- Tauron Energy Team ma przede wszystkim zapewnić naszemu tenisowemu deblowi jak najlepszych warunków do treningów i rozwoju. Sądzimy, że przed nimi ich najlepsze dwa-trzy lata, w czasie których mogą osiągnąć sukcesy, jakich w polskim tenisie jeszcze nie było. Naszym zamiarem jest, aby w ramach współpracy Mariusz i Marcin uzyskali możliwość dalszego rozwoju oraz jak najlepsze warunki, które pozwolą im na doskonalenie umiejętności. Sukcesy, jakie do tej pory osiągnął nasz mistrzowski duet są dopiero przedsionkiem do tego, co jeszcze mogą zdziałać. Wiele sobie obiecujemy po tej współpracy - powiedział wiceprezes zarządu Tauron, Rafał Soja.
Producent energii coraz śmielej wkracza w świat sportu - po koszykówce oraz siatkówce nadszedł czas na tenis. - Sponsoring jest ważnym elementem naszej działalności. Rozpoznawalność naszej marki na początku mieściła się w granicach błędu statystycznego. Sponsoring sprawił, że jesteśmy coraz częściej kojarzeni, i to właśnie ze sportem - wyjaśniał Paweł Gniadek.
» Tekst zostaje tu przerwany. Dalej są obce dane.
Folic acid synthesis protein FOL1 (FOL1, YNL256W, UniProt P53848); also called Dihydroneopterin aldolase, DHNA, FASA, FASB, 2-amino-4-hydroxy-6-hydroxymethyldihydropteridine pyrophosphokinase, 6-hydroxymethyl-7,8-dihydropterin pyrophosphokinase, PPPK, 7,8-dihydro-6-hydroxymethylpterin-pyrophosphokinase, HPPK, FASC, Dihydropteroate synthase, DHPS, Dihydropteroate pyrophosphorylase, FASD

Organism: Saccharomyces cerevisiae S288C
EC: 4.1.2.25, 2.7.6.3, 2.5.1.15
Location: Mitochondrion membrane
General function: Involved in dihydropteroate synthase activity
Specific function: Catalyzes three sequential steps of tetrahydrofolate biosynthesis

Pathways:
tetrahydrofolate biosynthesis (PW002417); Folate biosynthesis (ec00790)

Reactions:
7,8-Dihydroneopterin => Glycolaldehyde + 2-amino-6-(hydroxymethyl)-7,8-dihydropteridin-4-ol
2-amino-6-(hydroxymethyl)-7,8-dihydropteridin-4-ol + Adenosine triphosphate => Adenosine monophosphate + hydron + (2-amino-4-hydroxy-7,8-dihydropteridin-6-yl)methyl diphosphate
(2-amino-4-hydroxy-7,8-dihydropteridin-6-yl)methyl diphosphate + 4-Aminobenzoic acid => Pyrophosphate + 7,8-Dihydropteroic acid
2-amino-6-(hydroxymethyl)-7,8-dihydropteridin-4-ol + Adenosine triphosphate => Adenosine monophosphate + (2-Amino-4-hydroxy-7,8-dihydropteridin-6-yl)methyl trihydrogen diphosphate + hydron
2-amino-6-(hydroxymethyl)-7,8-dihydropteridin-4-ol + 4-Aminobenzoic acid => water + 7,8-Dihydropteroic acid
(2-Amino-4-hydroxy-7,8-dihydropteridin-6-yl)methyl trihydrogen diphosphate + 4-Aminobenzoic acid => Pyrophosphate + 7,8-Dihydropteroic acid

Metabolites:
Adenosine monophosphate; Adenosine triphosphate; 2-amino-6-(hydroxymethyl)-7,8-dihydropteridin-4-ol; Pyrophosphate; 7,8-Dihydropteroic acid; Glycolaldehyde; (2-amino-4-hydroxy-7,8-dihydropteridin-6-yl)methyl diphosphate(3-); (2-Amino-4-hydroxy-7,8-dihydropteridin-6-yl)methyl trihydrogen diphosphate; 4-Aminobenzoic acid; 7,8-Dihydroneopterin; 7,8-dihydropteroate; Dihydropterin-CH2OH; hydron; water; (2-amino-4-hydroxy-7,8-dihydropteridin-6-yl)methyl diphosphate

Gene Ontology:
Function: 2-amino-4-hydroxy-6-hydroxymethyldihydropteridine diphosphokinase activity; aldehyde-lyase activity; dihydroneopterin aldolase activity; catalytic activity; dihydropteroate synthase activity; transferase activity; transferase activity, transferring phosphorus-containing groups; lyase activity; carbon-carbon lyase activity; transferase activity, transferring alkyl or aryl (other than methyl) groups; diphosphotransferase activity
Process: pteridine and derivative metabolic process; metabolic process; tetrahydrofolate biosynthetic process; cellular metabolic process; cellular aromatic compound metabolic process; folic acid and derivative metabolic process; folic acid and derivative biosynthetic process

References:
PMID 9234673, PMID 9169873, PMID 15905473, PMID 12748633, PMID 14562106, PMID 14576278, PMID 15169867, PMID 18086883, PMID 18407956, PMID 15826662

Zadowolenia z pozyskania takiego sponsora nie kryli również sami zainteresowani. - Komfort psychiczny, jakim jest współpraca sponsorska i pomoc w sprawach finansowych jest kluczowa w życiu sportowców. Rozszerzyliśmy ekipę, z jaką podróżujemy w ostatnich tygodniach i to od razu przyniosło efekty. Współpraca otworzyła przed nami nowe drzwi i mamy zamiar z tego skorzystać. Mamy szczęście, że do tego doszło. Sukcesy, jakie ostatnio osiągnęliśmy, są początkiem czegoś wielkiego - nie ukrywał Mariusz Fyrstenberg.
- Igrzyska olimpijskie dla każdego sportowca są największym wyzwaniem. Nasza współpraca zaczęła się w ubiegłym roku, jednak w tym wszystko się zacieśniło. Igrzyska są priorytetem, w Pekinie byliśmy o krok od strefy medalowej. W tym roku chcemy pójść dalej i spełnić nasze marzenie, jakim jest medal olimpijski. Wygraliśmy dwa duże turnieje: w Madrycie i Barcelonie, i mamy nadzieję, że wszystko teraz pójdzie jeszcze lepiej - dodał Marcin Matkowski.